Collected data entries
LJP006 A375 24H-AS-605240-3.33
Homo sapiens, Enrichr library LINCS L1000 Chem Pert

Set type: genes differentially expressed after treatment with a drug or compound
Resource: https://clue.io/

Up-regulated or higher (138):
- ABHD4 (abhydrolase domain containing 4, N-acyl phospholipase B)
- ACKR3 (atypical chemokine receptor 3)
- ADIRF (adipogenesis regulatory factor)
- AHNAK (AHNAK nucleoprotein)
- ALDH3A2 (aldehyde dehydrogenase 3 family member A2)
- ANGPT1 (angiopoietin 1)
- ANXA9 (annexin A9)
- ARL6IP5 (ARF like GTPase 6 interacting protein 5)
- ATF3 (activating transcription factor 3)
- ATP1A2 (ATPase Na+/K+ transporting subunit alpha 2)
- BLVRB (biliverdin reductase B)
- BST2 (bone marrow stromal cell antigen 2)
- BTN3A2 (butyrophilin subfamily 3 member A2)
- C1R (complement C1r)
- C1RL (complement C1r subcomponent like)
- CAPN1 (calpain 1)
- CBLB (Cbl proto-oncogene B)
- CCN3 (cellular communication network factor 3)
- CD14 (CD14 molecule)
- CD99 (CD99 molecule (Xg blood group))
- CHI3L1 (chitinase 3 like 1)
- CITED2 (Cbp/p300 interacting transactivator with ED-rich tail 2)
- CLU (clusterin)
- COL21A1 (collagen type XXI alpha 1 chain)
- CP (ceruloplasmin)
- CRYAB (crystallin alpha B)
- DDOST (dolichyl-diphosphooligosaccharide--protein glycosyltransferase non-catalytic subunit)
- DDR1 (discoidin domain receptor tyrosine kinase 1)
- EFEMP2 (EGF-like fibulin extracellular matrix protein 2)
- EFNA1 (ephrin A1)
- ELF3 (E74 like ETS transcription factor 3)
- EPHX1 (epoxide hydrolase 1)
- EYA2 (EYA transcriptional coactivator and phosphatase 2)
- FAM117A (family with sequence similarity 117 member A)
- FBLN1 (fibulin 1)
- FDXR (ferredoxin reductase)
- FOLR1 (folate receptor alpha)
- GANAB (glucosidase II alpha subunit)
- GATA2 (GATA binding protein 2)
- GLUL (glutamate-ammonia ligase)
- GOLGA8H (golgin A8 family member H)
- GPM6B (glycoprotein M6B)
- GSN (gelsolin)
- GSTA4 (glutathione S-transferase alpha 4)
- GSTT1 (glutathione S-transferase theta 1)
- HCFC1R1 (host cell factor C1 regulator 1)
- HLA-E (major histocompatibility complex, class I, E)
- HMG20B (high mobility group 20B)
- HMOX1 (heme oxygenase 1)
- ID2 (inhibitor of DNA binding 2)
- IDH1 (isocitrate dehydrogenase (NADP(+)) 1)
- IFI6 (interferon alpha inducible protein 6)
- IFITM1 (interferon induced transmembrane protein 1)
- IGFBP2 (insulin like growth factor binding protein 2)
- IGFBP5 (insulin like growth factor binding protein 5)
- IRF9 (interferon regulatory factor 9)
- JUN (Jun proto-oncogene, AP-1 transcription factor subunit)
- LAMB2 (laminin subunit beta 2)
- LGALS8 (galectin 8)
- MAF (MAF bZIP transcription factor)
- MAOA (monoamine oxidase A)
- MATN2 (matrilin 2)
- MDK (midkine)
- MEF2C (myocyte enhancer factor 2C)
- MEIS1 (Meis homeobox 1)
- METRN (meteorin, glial cell differentiation regulator)
- MINDY1 (MINDY lysine 48 deubiquitinase 1)
- MPPED2 (metallophosphoesterase domain containing 2)
- MTSS1 (MTSS I-BAR domain containing 1)
- MUC1 (mucin 1, cell surface associated)
- MVP (major vault protein)
- MXI1 (MAX interactor 1, dimerization protein)
- MYLK (myosin light chain kinase)
- NDRG2 (NDRG family member 2)
- NFIL3 (nuclear factor, interleukin 3 regulated)
- NOL3 (nucleolar protein 3)
- NRCAM (neuronal cell adhesion molecule)
- NRN1 (neuritin 1)
- NUPR1 (nuclear protein 1, transcriptional regulator)
- OBSL1 (obscurin like cytoskeletal adaptor 1)
- ORAI3 (ORAI calcium release-activated calcium modulator 3)
- OSR2 (odd-skipped related transciption factor 2)
- P2RX4 (purinergic receptor P2X 4)
- PBX1 (PBX homeobox 1)
- PBXIP1 (PBX homeobox interacting protein 1)
- PDGFD (platelet derived growth factor D)
- PEX11A (peroxisomal biogenesis factor 11 alpha)
- PGGHG (protein-glucosylgalactosylhydroxylysine glucosidase)
- PIK3R1 (phosphoinositide-3-kinase regulatory subunit 1)
- PIR (pirin)
- PLAAT4 (phospholipase A and acyltransferase 4)
- PLPP1 (phospholipid phosphatase 1)
- PNRC1 (proline rich nuclear receptor coactivator 1)
- POLD4 (DNA polymerase delta 4, accessory subunit)
- PPIC (peptidylprolyl isomerase C)
- PRAF2 (PRA1 domain family member 2)
- PTGS1 (prostaglandin-endoperoxide synthase 1)
- PTN (pleiotrophin)
- PYCARD (PYD and CARD domain containing)
- PYGL (glycogen phosphorylase L)
- RAB9A (RAB9A, member RAS oncogene family)
- RARRES1 (retinoic acid receptor responder 1)
- RARRES2 (retinoic acid receptor responder 2)
- RBP1 (retinol binding protein 1)
- REEP1 (receptor accessory protein 1)
- SCGB2A1 (secretoglobin family 2A member 1)
- SCRG1 (stimulator of chondrogenesis 1)
- SEL1L3 (SEL1L family member 3)
- SELENBP1 (selenium binding protein 1)
- SELENOP (selenoprotein P)
- SERPINB3 (serpin family B member 3)
- SERPINB6 (serpin family B member 6)
- SERPINB9 (serpin family B member 9)
- SH3BGR (SH3 domain binding glutamate rich protein)
- SLC67A1 (solute carrier family 67 member 1)
- SLC6A8 (solute carrier family 6 member 8)
- SLPI (secretory leukocyte peptidase inhibitor)
- SOX2 (SRY-box transcription factor 2)
- SOX4 (SRY-box transcription factor 4)
- SPATA20 (spermatogenesis associated 20)
- SPON2 (spondin 2)
- SPP1 (secreted phosphoprotein 1)
- ST6GALNAC2 (ST6 N-acetylgalactosaminide alpha-2,6-sialyltransferase 2)
- STON1 (stonin 1)
- SULT1A1 (sulfotransferase family 1A member 1)
- TAPBP (TAP binding protein)
- TM7SF2 (transmembrane 7 superfamily member 2)
- TMOD1 (tropomodulin 1)
- TNFSF10 (TNF superfamily member 10)
- TNNC1 (troponin C1, slow skeletal and cardiac type)
- TPD52L1 (TPD52 like 1)
- TPP1 (tripeptidyl peptidase 1)
- TRAPPC6A (trafficking protein particle complex subunit 6A)
- TRIM16 (tripartite motif containing 16)
- TTC39A (tetratricopeptide repeat domain 39A)
- VAV3 (vav guanine nucleotide exchange factor 3)
- WNT5A (Wnt family member 5A)
- YPEL5 (yippee like 5)

Down-regulated or lower (129):
- ACTN1 (actinin alpha 1)
- ALDH1A3 (aldehyde dehydrogenase 1 family member A3)
- AMD1 (adenosylmethionine decarboxylase 1)
- ANP32E (acidic nuclear phosphoprotein 32 family member E)
- ANXA3 (annexin A3)
- AREG (amphiregulin)
- ATAD2 (ATPase family AAA domain containing 2)
- AURKB (aurora kinase B)
- BCL2 (BCL2 apoptosis regulator)
- BOP1 (BOP1 ribosomal biogenesis factor)
- CCNA2 (cyclin A2)
- CCND1 (cyclin D1)
- CD24 (CD24 molecule)
- CDC25A (cell division cycle 25A)
- CDC45 (cell division cycle 45)
- CDC6 (cell division cycle 6)
- CDCA4 (cell division cycle associated 4)
- CDK1 (cyclin dependent kinase 1)
- CEMIP2 (cell migration inducing hyaluronidase 2)
- CENPU (centromere protein U)
- CEP55 (centrosomal protein 55)
- CHORDC1 (cysteine and histidine rich domain containing 1)
- CKS1B (CDC28 protein kinase regulatory subunit 1B)
- CKS2 (CDC28 protein kinase regulatory subunit 2)
- COL4A2 (collagen type IV alpha 2 chain)
- CSE1L (chromosome segregation 1 like)
- CXCL1 (C-X-C motif chemokine ligand 1)
- DCBLD2 (discoidin, CUB and LCCL domain containing 2)
- DDX21 (DExD-box helicase 21)
- DHRS2 (dehydrogenase/reductase 2)
- DKC1 (dyskerin pseudouridine synthase 1)
- DKK1 (dickkopf Wnt signaling pathway inhibitor 1)
- DTL (denticleless E3 ubiquitin protein ligase adapter)
- DUSP4 (dual specificity phosphatase 4)
- DUSP5 (dual specificity phosphatase 5)
- DUSP6 (dual specificity phosphatase 6)
- ELK3 (ETS transcription factor ELK3)
- ENC1 (ectodermal-neural cortex 1)
- EPHA2 (EPH receptor A2)
- EREG (epiregulin)
- ETV1 (ETS variant transcription factor 1)
- ETV4 (ETS variant transcription factor 4)
- ETV5 (ETS variant transcription factor 5)
- EXO1 (exonuclease 1)
- FABP5 (fatty acid binding protein 5)
- FEN1 (flap structure-specific endonuclease 1)
- FGFR2 (fibroblast growth factor receptor 2)
- FN1 (fibronectin 1)
- FOSL1 (FOS like 1, AP-1 transcription factor subunit)
- GALNT14 (polypeptide N-acetylgalactosaminyltransferase 14)
- GINS2 (GINS complex subunit 2)
- GLS (glutaminase)
- GNG11 (G protein subunit gamma 11)
- GPRC5A (G protein-coupled receptor class C group 5 member A)
- GTPBP4 (GTP binding protein 4)
- HJURP (Holliday junction recognition protein)
- HMGA2 (high mobility group AT-hook 2)
- HMGB2 (high mobility group box 2)
- HSP90AA1 (heat shock protein 90 alpha family class A member 1)
- HSPA1A (heat shock protein family A (Hsp70) member 1A)
- HSPA6 (heat shock protein family A (Hsp70) member 6)
- HSPA8 (heat shock protein family A (Hsp70) member 8)
- HSPH1 (heat shock protein family H (Hsp110) member 1)
- IER3 (immediate early response 3)
- IGFBP3 (insulin like growth factor binding protein 3)
- INHBA (inhibin subunit beta A)
- ITGB5 (integrin subunit beta 5)
- KRT18 (keratin 18)
- KRT7 (keratin 7)
- MAD2L1 (mitotic arrest deficient 2 like 1)
- MAK16 (MAK16 homolog)
- MCM10 (minichromosome maintenance 10 replication initiation factor)
- MCM2 (minichromosome maintenance complex component 2)
- MCM4 (minichromosome maintenance complex component 4)
- MCM6 (minichromosome maintenance complex component 6)
- MCM7 (minichromosome maintenance complex component 7)
- MICAL2 (microtubule associated monooxygenase, calponin and LIM domain containing 2)
- MMP1 (matrix metallopeptidase 1)
- MSH2 (mutS homolog 2)
- MYBL1 (MYB proto-oncogene like 1)
- MYBL2 (MYB proto-oncogene like 2)
- NCAPG (non-SMC condensin I complex subunit G)
- NET1 (neuroepithelial cell transforming 1)
- NOLC1 (nucleolar and coiled-body phosphoprotein 1)
- NOP16 (NOP16 nucleolar protein)
- NT5E (5'-nucleotidase ecto)
- OAT (ornithine aminotransferase)
- ODC1 (ornithine decarboxylase 1)
- P2RX5 (purinergic receptor P2X 5)
- PCNA (proliferating cell nuclear antigen)
- PHLDA1 (pleckstrin homology like domain family A member 1)
- PHLDA2 (pleckstrin homology like domain family A member 2)
- PLAUR (plasminogen activator, urokinase receptor)
- PMAIP1 (phorbol-12-myristate-13-acetate-induced protein 1)
- PNP (purine nucleoside phosphorylase)
- POLE2 (DNA polymerase epsilon 2, accessory subunit)
- POLR1G (RNA polymerase I subunit G)
- PPARG (peroxisome proliferator activated receptor gamma)
- PPAT (phosphoribosyl pyrophosphate amidotransferase)
- RAPGEF5 (Rap guanine nucleotide exchange factor 5)
- RFC2 (replication factor C subunit 2)
- RFC3 (replication factor C subunit 3)
- RGS4 (regulator of G protein signaling 4)
- RRM2 (ribonucleotide reductase regulatory subunit M2)
- SFRP1 (secreted frizzled related protein 1)
- SINHCAF (SIN3-HDAC complex associated factor)
- SLC20A1 (solute carrier family 20 member 1)
- SLC43A3 (solute carrier family 43 member 3)
- SLCO4A1 (solute carrier organic anion transporter family member 4A1)
- SNRPB (small nuclear ribonucleoprotein polypeptides B and B1)
- SPRY2 (sprouty RTK signaling antagonist 2)
- SPRY4 (sprouty RTK signaling antagonist 4)
- SPTAN1 (spectrin alpha, non-erythrocytic 1)
- SRSF7 (serine and arginine rich splicing factor 7)
- STX1A (syntaxin 1A)
- TCL1A (TCL1 family AKT coactivator A)
- TCP1 (t-complex 1)
- TFDP1 (transcription factor Dp-1)
- TFPI2 (tissue factor pathway inhibitor 2)
- TGFA (transforming growth factor alpha)
- TLR4 (toll like receptor 4)
- TM4SF1 (transmembrane 4 L six family member 1)
- TRIP13 (thyroid hormone receptor interactor 13)
- UBE2C (ubiquitin conjugating enzyme E2 C)
- UPP1 (uridine phosphorylase 1)
- VRK1 (VRK serine/threonine kinase 1)
- WWC1 (WW and C2 domain containing 1)
- ZBTB18 (zinc finger and BTB domain containing 18)
- ZWINT (ZW10 interacting kinetochore protein)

TASK ITEM
Determine how many lines in the data above contain the string "glucosidase". Give nothing except the number.

ANSWER TO THIS PROBLEM
2